WORK INSTRUCTIONS
Among the entries below, find the lines with the word "Rummagene" and copy them.

(Records from a collection)
________________________________________
Paper: PMC7042265 (part 2 of 3)
Source: Rummagene, which extracts columns of genes from supplementary tables. Genes are given as human symbols even where the study used another organism, and not in the table's order.

Column: 41467_2020_14483_MOESM7_ESM.xlsx-exex_eQTL_sup_3-gene_ID
Caption: Supplementary Data 4
Paper: PMC13771017
Gene lists read by software from the paper's tables and supplementary files (Rummagene). Names were converted to human gene symbols, whatever the organism studied; row order is not kept.

Column: 41525_2026_598_MOESM1_ESM.pdf-0-Unnamed_0; 41525_2026_598_MOESM1_ESM.pdf-2-ND3; 41525_2026_598_MOESM1_ESM.pdf-3-KIF17; 41525_2026_598_MOESM1_ESM.pdf-4-Variable
Genes (11): ATOSB CACNA1A KIAA0753 KIF17 MT-ATP6 MT-CO3 MT-ND3 PDGFA RELB SLC36A1 SMIM9
Genes (671): MT-CO3 PSMD8 CDC26 COPS3 MRPL47 CRIP1 SPON2 GZMB LYST RPS27L DDX39A RRBP1 XRCC6 ACAA2 TIMM13 PSMD2 IDH2 GLRX GALNT1 MYDGF MRPS15 SPCS1 LSM3 CKLF DYNLL1 RPLP0 SMARCB1 POLR2E PHPT1 PHB1 ITGB1 MPG FCER1G SNRPG COTL1 ACTB NDUFAF3 IER3IP1 LMO4 LRPAP1 ETHE1 NDUFA9 HMGA1 SF3B6 TUBB PSMD10 UQCRH MRPS26 NDUFB6 NAA38 MLEC HNRNPA2B1 PSMB4 MT-CO2 CAMTA1 GSTP1 EXOSC8 SDHD DBI CHCHD10 TMEM205 COX17 ANXA2 RANBP1 MRPS12 STX10 BANF1 NDUFC2 OAZ1 MGST3 MRPL51 MPC1 EMC6 ALDOA ORAI2 SEC61B RNF130 CCPG1 PARP1 ERP29 HNRNPC MRPS11 ANXA5 DAD1 KLRF1 SMIM14 CARD19 TRAPPC3 RAC2 UQCRC2 TMSB10 MIS18BP1 DUSP2 PSMC2 TMPO RPL36AL PCNA TPI1 RNASEH2C KLRC1 SERPINB1 BSG TRADD SSNA1 HSPA8 COX5B NDUFV2 AKR7A2 NDUFS5 MRPL11 PDHB WDR83OS SLC25A5 CCT2 TUBB4B LSM5 PRDM1 SRPRA TXN2 OSTC SSR2 HNRNPAB FKBP11 MTCH2 ITGAE PSMB1 DDT COX6C COX8A ANXA1 PRDX5 GTF3C6 SSR3 PPM1G LMAN1 AKR1A1 PLCG2 SLC3A2 COX6A1 SEC14L1 ARF4 S100A6 MT-ND5 STIP1 CRELD2 CLINT1 CALM2 CCS IFITM3 TAGLN2 EIF4A3 CEP290 DNAJC9 SNRPE RPL22L1 UQCRFS1 SERF2 PSMB7 AURKAIP1 RPL15 DERL2 GZMH CYBA PYCARD LYAR ARPC5L TMEM59 ORMDL2 ID1 PSMA5 DNAJB11 ARFGAP3 TIMP1 CXXC5 PLEK ERH RABAC1 GZMA NOP10 CCL5 TIMM17A PSMC4 IKZF2 RPN2 XBP1 IFT25 MIF CCT5 UBE2L3 PPIB GPX1 SEC11A MRPL40 CREB3L2 SS18L2 PDHA1 CLPTM1L CTSC CD160 TM9SF2 SEC61A1 GSN VDAC1 EIF3I SF3B5 HLA-DRA SPCS3 MRPS6 PSMB3 EIF3M PPP1R7 RPA3 MRPL18 HMGB1 YWHAE MYOM2 CCT3 MT-ATP6 CYCS TNFAIP3 SSRP1 LAT2 PRMT1 EMC4 XCL2 RPLP1 DUSP12 SMC4 CDK2AP2 ZCRB1 TYROBP MRPL16 ARPC1B PSMA2 POLR2L GADD45GIP1 TNFSF10 TMEM179B LSP1 NDUFS3 MMADHC LGALS1 PCMT1 COX6B1 ALOX5AP ID2 CYC1 PRDX1 UBE2G1 MRPL20 VPS29 DOK2 SNRPD3 TRAPPC4 HAT1 SEC13 PSMA3 MRPL21 DNAJC15 CD8A PSAP SURF4 BUB3 ATP6V0E1 ATRAID USP1 SRGN VKORC1 PGAM1 RER1 HMGN2 POLE4 LDHA CLIC1 CCND2 P4HB UQCRQ POMP ATP6AP1 SRP9 JUN UCHL5 NDUFA2 NUDT5 TPRKB SLAMF7 FGFBP2 KLRD1 TALDO1 CD320 TMSB4X POU2F2 LAMTOR1 IFI6 FBXL15 VIM COMMD3 PSMG2 SND1 PSMG3 STOML2 ERN1 DECR1 UBL5 NDUFB4 HAVCR2 TUBA1C RPN1 REEP5 SSR1 NPM1 MRPS18C SEC61G TIMM8B NMUR1 GOPC PDIA6 PSMD4 HDLBP GZMK FDPS HMGN3 NDUFB8 FUNDC2 GOLGB1 ALG5 EBP PSMD1 PRDX6 CDC123 ATP6V1F TAP1 ANP32E SMC1A S100A11 SNRPD1 RNASEH1 NCAM1 TXN GADD45A NDUFS7 HSPE1 CCL4L2 ERP44 CBX5 SNRPB2 DERL1 ILF2 COX7B CCT7 AHSA1 GSPT1 ODC1 NDUFB10 NDUFA12 LYN SSBP1 COXFA4 PRELID1 HINT1 MT-ND3 ZBP1 NDUFAF4 NUS1 SLC35B1 HERPUD1 HLA-DRB1 CSTB SNRPD2 DNAJC1 COMT TXNDC12 PSMA4 RNF7 CACYBP POP5 S1PR5 RCBTB2 SPCS2 ATOX1 DTHD1 VBP1 TMED10 NDUFA6 HSPA9 PTMA SRSF9 MRPL52 MRPS16 TTN SOD2 VDAC3 ACP1 ETFA CCL3 MT-ND4 HLA-DPB1 CFL1 LCP1 MTSS1 TOP1 TUBA4A RPS19BP1 UBE2S CANX MAN1A1 TMED2 C1D MTDH FCGR3A ADI1 AP1S2 CD38 TOMM22 ECHS1 GNLY DNAJC3 HOPX SNF8 PEBP1 FKBP2 HINT2 AREG NME1 ISCU TMED9 POLR2H LSM4 UAP1 UFM1 ARPC5 ABT1 MYL6 HM13 RGS1 SNX3 UBE2N MT2A VCP MT-ND1 TRMT112 DDOST UBB KLRB1 ISG15 FKBP1A APOBEC3G SUB1 DAB2 ABRACL MT-ND2 SYNGR2 MRPS7 COA3 SNRPF RHOB PRF1 KLF10 TIGIT MRPS34 NDUFA11 MFF VDAC2 GHITM YBX1 EIF2S2 ACTG1 RBX1 ERLEC1 PBDC1 ANAPC11 HDGF MCM7 ITGA4 ZBTB38 C1QBP PGP HSP90B1 NDUFS6 VOPP1 BCCIP PDIA4 IL2RB NDUFC1 ZNHIT3 S100A4 TMEM258 ATP1B3 FOS FNDC3B RTN3 PGK1 ANXA4 SERBP1 MIF4GD MANF SSR4 HSPD1 FGL2 KLRC2 NDUFAB1 XRCC5 MCM3 MRPL57 C12orf75 NAGK CCT6A PPP4C TXNL4A COX5A PKM TPM4 SNX5 AKR1C3 NUDT21 RPS2 S100B TMX1 MT-ATP8 LMAN2 EMC7 YWHAQ HLA-DRB5 EDF1 COX7A2 ZNF706 SDF2L1 PRDX2 GNG5 PMAIP1 DUT TNFRSF1B FTH1 TXNDC17 UQCR10 PSME2 LBR ITGAX NHP2 NUCB2 PUF60 PSMB6 HMGB2 NAA50 CALR CCL4 PDCD5 COMMD5 ADRM1 PLIN2 NDUFB3 CEBPD RAB8A S100A10 TWF2 SEC11C PFKP MT-ND4L TUFM CORO1A EIF6 KGD4 RAN SLC25A6 GSTO1 AP2S1 PFN1 RPAP2 FTL KDELR2 MCTS1 ANP32A SYK PPIA PDIA3 SAE1 ATP6V0B HLA-DPA1 CMC2 SRP54 ACO2 NDUFA8 SLBP NKG7 PA2G4 FKBP3 MT-CYB PTGES3 GAPDH RGS2 PSMA7 COPE EDEM2 MRPL34 MGAT1 IGFBP7 CLTA SLC25A3 TMEM208 SLC35B2 LUZP1 ARF1 IFNG NDUFA1 ARPC2 TMBIM6 LSM2 EIF5A ROMO1 ISG20 FDX1 TMEM167A HSD17B10 HSPA5 HLA-DQB1 TRAM1 MT1F TCP1 OST4 CHCHD2 ARL6IP1 DUSP6 ATP6V0D1 REXO2 PARK7 MDH1 AK2 ENO1 TMED5 SNU13 SIVA1 SAT1 SERP1 MDH2 GLCCI1 PDCL3 NASP CD74 UBE2J1 CHCHD1 BATF PSMC3 SRP72 TMEM147 SNRPB PSMB8 GLRX5 MT-CO1 PSMB2 CCT8 DUSP22 SRI PTGDS HYOU1 ECH1 COPZ1 LDHB SDHB SDF4 LIMS1 MRPL48 ZFAND6 UCP2 TUBA1B SNRPC PSMD7 CTSS MEI1 SLIRP NPC2 TOPBP1
Column: CTM2-12-e689-s001.xlsx-9e_Human-Unnamed_1
Caption: Supporting Information  Click here for additional data file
________________________________________
ANSWER TO THE PROBLEM
Source: Rummagene, which extracts columns of genes from supplementary tables. Genes are given as human symbols even where the study used another organism, and not in the table's order.
Gene lists read by software from the paper's tables and supplementary files (Rummagene). Names were converted to human gene symbols, whatever the organism studied; row order is not kept.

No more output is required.